O papel de Finch no desenvolvimento de equipamentos para atividades outdoor foi fundamental. Sir Edmund Hilary, neozelandês e o primeiro homem a chegar ao cume do Monte Everest sem oxigênio, trabalhou com o cientista australiano para fabricar roupas para a expedição. Para a expedição de 1953, por outro lado, uma versão aprimorada da jaqueta pioneira foi desenvolvida e usada por Edmund Hillary até o cume.

Anos mais tarde da inovação de Finch, em 1936, que Eddie Bauer, o criador da marca que levava seu nome, projetou a jaqueta Skyliner. Usando penugem como acolchoamento e costurada em bolsas isoladas (para que toda a penugem não se amontoasse na parte inferior do casaco), o equipamento rapidamente se popularizou e tornou-se item obrigatório entre os montanhistas de todo o mundo.

A criação, entretanto, não foi motivada por uma expedição ao Everes. Eddie Bauer teve a motivação para criá-la depois de quase morrer de hipotermia em uma caminhada em uma viagem de pesca no meio do inverno no estado norte-americano de Washington.

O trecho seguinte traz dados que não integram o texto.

- (11R)-HPETE [cytosol] + (13E)-11alpha-hydroxy-9,15-dioxoprost-13-enoate [cytosol] + (13E)-tetranor-16-carboxy-LTE4 [peroxisome] + (18R)-hydroxy-(5Z,8Z,11Z,14Z,16E)-eicosapentaenoic acid [cytosol] + 10,11-dihydro-12R-hydroxy-LTC4 [cytosol] + 10,11-dihydro-12R-hydroxy-LTC4 [mitochondria] + 10,11-dihydro-12R-hydroxy-LTC4 [peroxisome] + 10-HETE [cytosol] + 10-HETE [endoplasmic reticulum] + 10-hydroxy-octadec-(12Z)-enoate-9-beta-D-glucuronide [cytosol] + 10-hydroxy-octadec-(12Z)-enoate-9-beta-D-glucuronide [endoplasmic reticulum] + 11,12,15-THETA [cytosol] + 11,12-DHET [cytosol] + 11,12-dihydroxy-(5E,7E,9E,14Z)-eicosatetraenoate [cytosol] + 11,14,15-THETA [cytosol] + 11,15-cyclo-8,12,14-trihydroxy-(5Z,9E)-eicosadienoic acid [cytosol] + 11beta-hydroxyandrost-4-ene-3,17-dione [cytosol] + 11beta-hydroxyandrost-4-ene-3,17-dione [mitochondria] + 11beta-hydroxyandrost-4-ene-3,17-dione [endoplasmic reticulum] + 11-dehydro-thromboxane B2 [cytosol] + 11-HETE [cytosol] + 11-HpODE [cytosol] + 11-trans-LTE4 [cytosol] + 12(R)-HPETE [cytosol] + 12(S)-HHT [cytosol] + 12,20-diHETE [cytosol] + 12,20-diHETE [endoplasmic reticulum] + 12,20-dioxo-LTB4 [cytosol] + 12-epi-LTB4 [cytosol] + 12-hetre [cytosol] + 12-hydroperoxyeicosatetraenoate-glyceryl-ester [cytosol] + 12-hydroxy-13-O-D-glucuronoside-octadec-(9Z)-enoate [cytosol] + 12-hydroxy-13-O-D-glucuronoside-octadec-(9Z)-enoate [endoplasmic reticulum] + 12-hydroxy-arachidonate [endoplasmic reticulum] + 12-O-D-glucuronoside-13-hydroxyoctadec-(9Z)-enoate [cytosol] + 12-O-D-glucuronoside-13-hydroxyoctadec-(9Z)-enoate [endoplasmic reticulum] + 12-oxo-10,11-dihydro-20-COOH-LTB4 [cytosol] + 12-oxo-10,11-dihydro-20-COOH-LTB4 [endoplasmic reticulum] + 12-oxo-c-LTB3 [endoplasmic reticulum] + 12-oxoETE [cytosol] + 13(S)-HODE [cytosol] + 13,14-dihydro-15-keto-PGD2 [cytosol] + 13,14-dihydro-lipoxin A4 [cytosol] + 13-cis-retinoyl-beta-D-glucuronide [endoplasmic reticulum] + 13-HETE [cytosol] + 14,15-DHET [cytosol] + 14,15-EET [endoplasmic reticulum] + 15(S)-HEPE [cytosol] + 15(S)-HETrE [cytosol] + 15-deoxy-delta-12,14-PGD2 [cytosol] + 15-deoxy-delta-12,14-PGJ2 [cytosol] + 15-deoxy-PGD2 [cytosol] + 15-epi-lipoxin A4 [cytosol] + 15-epi-lipoxin A4 [peroxisome] + 15-epi-lipoxin A4 [endoplasmic reticulum] + 15-epi-lipoxin A5 [cytosol] + 15-epi-lipoxin A5 [peroxisome] + 15-epi-lipoxin A5 [endoplasmic reticulum] + 15-epi-lipoxin B4 [cytosol] + 15-epi-lipoxin B4 [peroxisome] + 15-epi-lipoxin B4 [endoplasmic reticulum] + 15-epi-lipoxin B5 [cytosol] + 15-epi-lipoxin B5 [peroxisome] + 15-epi-lipoxin B5 [endoplasmic reticulum] + 15-keto-prostaglandin F2alpha [cytosol] + 15-oxo-prostaglandin E2-glyceryl ester [cytosol] + 16(R)-HETE [cytosol] + 16,18-oxo-18-CoA-dinor-LTE4 [peroxisome] + 17-HETE [cytosol] + 18-COOH-LTB4 [mitochondria] + 18-COOH-LTE4 [peroxisome] + 18-HETE [cytosol] + 18-hydroxy-arachidonate [endoplasmic reticulum] + 19(S)-HETE [cytosol] + 20-hydroxy-5S-HETE [cytosol] + 20-hydroxy-LTB5 [cytosol] + 20-hydroxy-LTB5 [endoplasmic reticulum] + 20-OH-hepoxilin A3 [cytosol] + 20-OH-hepoxilin A3 [endoplasmic reticulum] + 20-trihydroxy-LTB4 [cytosol] + 3(S),10(R)-OH-octadeca-6-trans-4,12-cis-trienoate [mitochondria] + 3(S),10(R)-OH-octadeca-6-trans-4,12-cis-trienoate [peroxisome] + 5(S),6(S)-epoxy-15(R)-HEPE [nucleus] + 5(S)-HEPE [peroxisome] + 5(S)-HpEPE [nucleus] + 5,12,18R-TriHEPE [cytosol] + 5,12,20-TriHETE [cytosol] + 5,12-dihydroxy-(6E)-LTB5 [cytosol] + 5,15-DiHETE [cytosol] + 5,6-DHET [cytosol] + 5,6-EET [endoplasmic reticulum] + 5,6-epoxy-(8Z)-tetradecenoic acid [cytosol] + 5-oxo-12(R)-hydroxy-eicosa-(8E,10E,14Z)-trienoyl-CoA [cytosol] + 5-oxo-12(R)-hydroxy-eicosa-(8E,10E,14Z)-trienoyl-CoA [endoplasmic reticulum] + 5-oxo-12(S)-hydroxy-eicosa-(8E,10E,14Z)-trienoyl-CoA [cytosol] + 5-oxo-12(S)-hydroxy-eicosa-(8E,10E,14Z)-trienoyl-CoA [endoplasmic reticulum] + 6,7-dihydro-12-epi-LTB4 [cytosol] + 6,7-dihydro-12-epi-LTB4 [mitochondria] + 6,7-dihydro-12-epi-LTB4 [peroxisome] + 6,7-dihydro-LTB4 [cytosol] + 6,7-dihydro-LTB4 [mitochondria] + 6,7-dihydro-LTB4 [peroxisome] + 6,7-dihydro-LTB4 [endoplasmic reticulum] + 6-oxo-prostaglandin E1 [cytosol] + 6-oxo-prostaglandin F1alpha [endoplasmic reticulum] + 6-trans-12-epi-LTB4 [cytosol] + 6-trans-12-epi-LTB4 [mitochondria] + 6-trans-12-epi-LTB4 [peroxisome] + 6-trans-LTB4 [cytosol] + 6-trans-LTB4 [mitochondria] + 6-trans-LTB4 [peroxisome] + 7-HETE [cytosol] + 8(S)-HETE [cytosol] + 8,9-DHET [cytosol] + 8,9-EET [endoplasmic reticulum] + 8,9-epoxy-(5Z)-tetradecenoic acid [cytosol] + 8-HETE [cytosol] + 9-HETE [cytosol] + hepoxilin A3-c [cytosol] + hepoxilin A3-c [peroxisome] + leukotriene D5 [cytosol] + lipoxin A4 [nucleus] + lipoxin A4 [peroxisome] + lipoxin A4 [endoplasmic reticulum] + lipoxin B4 [peroxisome] + lipoxin B4 [endoplasmic reticulum] + malonic-dialdehyde [cytosol] + N-acetyl-LTE4 [cytosol] + N-acetyl-LTE4 [nucleus] + omega-carboxy-trinor-LTB4 [mitochondria] + omega-carboxy-trinor-LTB4 [peroxisome] + prostaglandin E2 [endoplasmic reticulum] + prostaglandin E3 [nucleus] + prostaglandin H1 [endoplasmic reticulum] + prostaglandin J2 [endoplasmic reticulum] + prostaglandin-PGB2-glyceryl ester [cytosol] + prostaglandin-PGE2-1-glyceryl ester [cytosol] + prostaglandin-PGE2-3-glyceryl ester [cytosol] + S-(11-hydroxy-9-deoxy-delta12-PGD2)-glutathione [cytosol] + S-(11-OH-9-deoxy-delta9,12-PGD2)-glutathione [cytosol] + S-(PGA1)-glutathione [cytosol] + S-(PGA2)-glutathione [cytosol] + S-(PGJ2)-glutathione [cytosol] + trioxilin A3 [cytosol] + trioxilin A3 [peroxisome] + trioxilin A3 [endoplasmic reticulum] + trioxilin B3 [cytosol] -> arachidonate derivatives [extracellular]. MAR00036, no gene assigned.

Mas porque ele é considerado o inventor? Por que Bauer foi o primeiro a criar e vender um projeto de jaqueta de plumas em 1939 (mas patenteada em 1940), mas é importante lembrar que designer Charles James desenvolveu uma jaqueta com design semelhante para alta costura que era feita de cetim branco, mas mantinha um design semelhante e acolchoado na mesma época.

James chamou sua criação de ‘jaqueta pneumática’. Mas o design de James provou ser difícil de replicar e o preenchimento espesso em todo o interior do casaco dificultava a mobilidade superior. Em contrapartida o Skyliner era leve e quente, dando início a uma tendência em roupas para atividades outdoor.

Como é recorrente em quase todas as histórias de equipamentos outdoor, a Segunda Guerra Mundial teve papel preponderante. A tendência de jaquetas de plumas explodiu quando soldados voltando para casa da Segunda Guerra Mundial começaram a encomendar produtos Eddie Bauer para suas aventuras porque foram equipados com essas roupas durante a guerra.

Entre as patentes e o apelo gerado pela guerra, Eddie Bauer permaneceu sinônimo de qualidade pelos próximos 20 anos, criando uma popularidade só aumentou quando a empresa criou jaquetas e roupas especializadas para expedições norte-americanas ao Himalaia na década de 1950.

Atualmente a jaqueta Skyliner original está em exibição no Museum of History & Industry na cidade norte-americana de Seattle.